# [PROVIDED ENTRIES]
[Reaction sequence 11]
1) trans-Cinnamate <=> cis-3-(3-Carboxyethenyl)-3,5-cyclohexadiene-1,2-diol. trans-Cinnamate + Oxygen + NADH + H+ <=> cis-3-(3-Carboxyethenyl)-3,5-cyclohexadiene-1,2-diol + NAD+ (R06783, EC 1.14.12.19). Catalysed by 3-phenylpropionate/trans-cinnamate dioxygenase ferredoxin reductase component: E5206_02030, E5206_02460, E5206_02565, E5206_08235, E5206_17095, E5206_18395; 3-phenylpropionate/trans-cinnamate dioxygenase ferredoxin component: E5206_00100, E5206_13010.
2) cis-3-(3-Carboxyethenyl)-3,5-cyclohexadiene-1,2-diol <=> trans-2,3-Dihydroxycinnamate. Reaction R06785. No gene of this genome is placed on this step.
3) From the substrate of step 1: trans-Cinnamate => trans-3-Hydroxycinnamate. Reaction R06781. No gene of this genome is placed on this step.
4) trans-3-Hydroxycinnamate <=> trans-2,3-Dihydroxycinnamate. trans-3-Hydroxycinnamate + Oxygen + NADH + H+ <=> trans-2,3-Dihydroxycinnamate + H2O + NAD+ (R06787, EC 1.14.13.127). Catalysed by 3-(3-hydroxy-phenyl)propionate hydroxylase: E5206_13665, E5206_14510, E5206_14590, E5206_18150.
5) trans-2,3-Dihydroxycinnamate <=> 2-Hydroxy-6-ketononatrienedioate. Reaction R06788. No gene of this genome is placed on this step.
6) 2-Hydroxy-6-ketononatrienedioate <=> 2-Hydroxy-2,4-pentadienoate. Reaction R06789. No gene of this genome is placed on this step.
7) 2-Hydroxy-2,4-pentadienoate <=> 4-Hydroxy-2-oxopentanoate. 2-Hydroxy-2,4-pentadienoate + H2O <=> 4-Hydroxy-2-oxopentanoate (R02601, EC 4.2.1.80). Catalysed by 2-keto-4-pentenoate hydratase: E5206_04530, E5206_14575.
8) 4-Hydroxy-2-oxopentanoate <=> Acetaldehyde. Acetaldehyde + Pyruvate <=> 4-Hydroxy-2-oxopentanoate (R00750, EC 4.1.3.39). Catalysed by 4-hydroxy 2-oxovalerate aldolase: dmpG (E5206_04525), dmpG (E5206_14565).
9) Acetaldehyde <=> Acetyl-CoA. Acetaldehyde + CoA + NAD+ <=> Acetyl-CoA + NADH + H+ (R00228, EC 1.2.1.10). Catalysed by acetaldehyde dehydrogenase: E5206_04520, E5206_14570.

[Reaction sequence 12]
1) Sulfate <=> Adenylyl sulfate. ATP + Sulfate <=> Diphosphate + Adenylyl sulfate (R00529, EC 2.7.7.4). Catalysed by sulfate adenylyltransferase subunit 1: E5206_06390; sulfate adenylyltransferase subunit 2: cysD (E5206_06385).
2) Adenylyl sulfate <=> 3'-Phosphoadenylyl sulfate. Reaction R00509. No gene of this genome is placed on this step.
3) 3'-Phosphoadenylyl sulfate <=> Sulfite. Thioredoxin + 3'-Phosphoadenylyl sulfate <=> Thioredoxin disulfide + Sulfite + Adenosine 3',5'-bisphosphate (R02021, EC 1.8.4.8). Catalysed by phosphoadenosine phosphosulfate reductase: E5206_06380.
4) Sulfite <=> Hydrogen sulfide. Hydrogen sulfide + 6 Oxidized ferredoxin + 3 H2O <=> Sulfite + 6 Reduced ferredoxin + 6 H+ (R00859, EC 1.8.7.1). Catalysed by sulfite reductase (ferredoxin): E5206_06375.

[Reaction sequence 13]
1) 3,4-Dihydroxyphenylacetate <=> 2-Hydroxy-5-carboxymethylmuconate semialdehyde. Reaction R03303. No gene of this genome is placed on this step.
2) 2-Hydroxy-5-carboxymethylmuconate semialdehyde <=> 5-Carboxymethyl-2-hydroxymuconate. 2-Hydroxy-5-carboxymethylmuconate semialdehyde + NAD+ + H2O <=> 5-Carboxymethyl-2-hydroxymuconate + NADH + H+ (R04418, EC 1.1.1.312, 1.2.1.60). Catalysed by 5-carboxymethyl-2-hydroxymuconic-semialdehyde dehydrogenase: hpaE (E5206_11300); 2-hydroxy-4-carboxymuconate semialdehyde hemiacetal dehydrogenase: E5206_14140.
3) 5-Carboxymethyl-2-hydroxymuconate <=> 5-Carboxy-2-oxohept-3-enedioate. Reaction R04379. No gene of this genome is placed on this step.
4) 5-Carboxy-2-oxohept-3-enedioate <=> 2-Hydroxyhepta-2,4-dienedioate. 5-Carboxy-2-oxohept-3-enedioate <=> 2-Hydroxyhepta-2,4-dienedioate + CO2 (R04380, EC 4.1.1.68). Catalysed by 5-oxopent-3-ene-1,2,5-tricarboxylate decarboxylase / 2-hydroxyhepta-2,4-diene-1,7-dioate isomerase: E5206_11290.
5) 2-Hydroxyhepta-2,4-dienedioate <=> 2-Oxohept-3-enedioate. 2-Oxohept-3-enedioate <=> 2-Hydroxyhepta-2,4-dienedioate (R04134, EC 5.3.3.-). Catalysed by 5-oxopent-3-ene-1,2,5-tricarboxylate decarboxylase / 2-hydroxyhepta-2,4-diene-1,7-dioate isomerase: E5206_11290.

[Reaction sequence 14]
1) Catechol <=> cis,cis-Muconate. Catechol + Oxygen <=> cis,cis-Muconate (R00817, EC 1.13.11.1). Catalysed by catechol 1,2-dioxygenase: catA (E5206_02245), catA (E5206_03720).
2) cis,cis-Muconate <=> (S)-5-Oxo-2,5-dihydrofuran-2-acetate. Reaction R06989. No gene of this genome is placed on this step.
3) (S)-5-Oxo-2,5-dihydrofuran-2-acetate <=> 2-Oxo-2,3-dihydrofuran-5-acetate (R06990, EC 5.3.3.4). Catalysed by muconolactone D-isomerase: catC (E5206_02275), catC (E5206_03440).
4) 2-Oxo-2,3-dihydrofuran-5-acetate <=> 3-Oxoadipate. 2-Oxo-2,3-dihydrofuran-5-acetate + H2O <=> 3-Oxoadipate (R02991, EC 3.1.1.24). Catalysed by 3-oxoadipate enol-lactonase: E5206_03550.

[Reaction sequence 15]
1) Toluene <=> Benzyl alcohol. Reaction R02550. No gene of this genome is placed on this step.
2) Benzyl alcohol <=> Benzaldehyde. Benzyl alcohol + NAD+ <=> Benzaldehyde + NADH + H+ (R01763, EC 1.1.1.90). Catalysed by aryl-alcohol dehydrogenase: E5206_14815, E5206_14835.
3) Benzaldehyde <=> Benzoate. Benzaldehyde + NAD+ + H2O <=> Benzoate + NADH + H+ (R01419, EC 1.2.1.28). Catalysed by benzaldehyde dehydrogenase (NAD): E5206_05315, E5206_17050.

[Further reactions]
* Acetyl-CoA <=> Malonyl-CoA. ATP + Acetyl-CoA + HCO3- <=> ADP + Orthophosphate + Malonyl-CoA (R00742, EC 6.4.1.2). Catalysed by acetyl-CoA carboxylase, biotin carboxylase subunit: E5206_12220; acetyl-CoA carboxylase biotin carboxyl carrier protein: E5206_12225; acetyl-CoA/propionyl-CoA/long-chain acyl-CoA carboxylase, biotin carboxylase, biotin carboxyl carrier protein: E5206_02610, E5206_16985.
* 3-Hydroxypropionyl-CoA <=> Propenoyl-CoA. 3-Hydroxypropionyl-CoA <=> Propenoyl-CoA + H2O (R03045, EC 4.2.1.17). Catalysed by enoyl-CoA hydratase: E5206_01255.
* Propanoyl-CoA <=> (S)-Methylmalonyl-CoA. ATP + Propanoyl-CoA + HCO3- <=> ADP + Orthophosphate + (S)-Methylmalonyl-CoA (R01859, EC 6.4.1.3). Catalysed by acetyl-CoA/propionyl-CoA/long-chain acyl-CoA carboxylase, biotin carboxylase, biotin carboxyl carrier protein: E5206_02610, E5206_16985; propionyl-CoA/long-chain acyl-CoA carboxylase carboxyl transferase subunit: E5206_16935.
* Catechol <=> 2-Hydroxymuconate semialdehyde. Catechol + Oxygen <=> 2-Hydroxymuconate semialdehyde (R00816, EC 1.13.11.2). Catalysed by catechol 2,3-dioxygenase: E5206_04645, E5206_10130.
* 2-Hydroxymuconate semialdehyde <=> 2-Hydroxy-2,4-pentadienoate. 2-Hydroxy-2,4-pentadienoate + Formate <=> 2-Hydroxymuconate semialdehyde + H2O (R02604, EC 3.7.1.9). Catalysed by 2-hydroxymuconate-semialdehyde hydrolase: E5206_04555, E5206_14585.

Name of this pathway: Microbial metabolism in diverse environments - Arthrobacter sp. PAMC25564
KEGG pathway artp01120
Class: Pathway map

# [WHAT THE TASK REQUIRES]
For the word "sequence", how many lines in the records above contain it? Answer with the number and nothing else.

# [COMPLETED EXERCISE]
5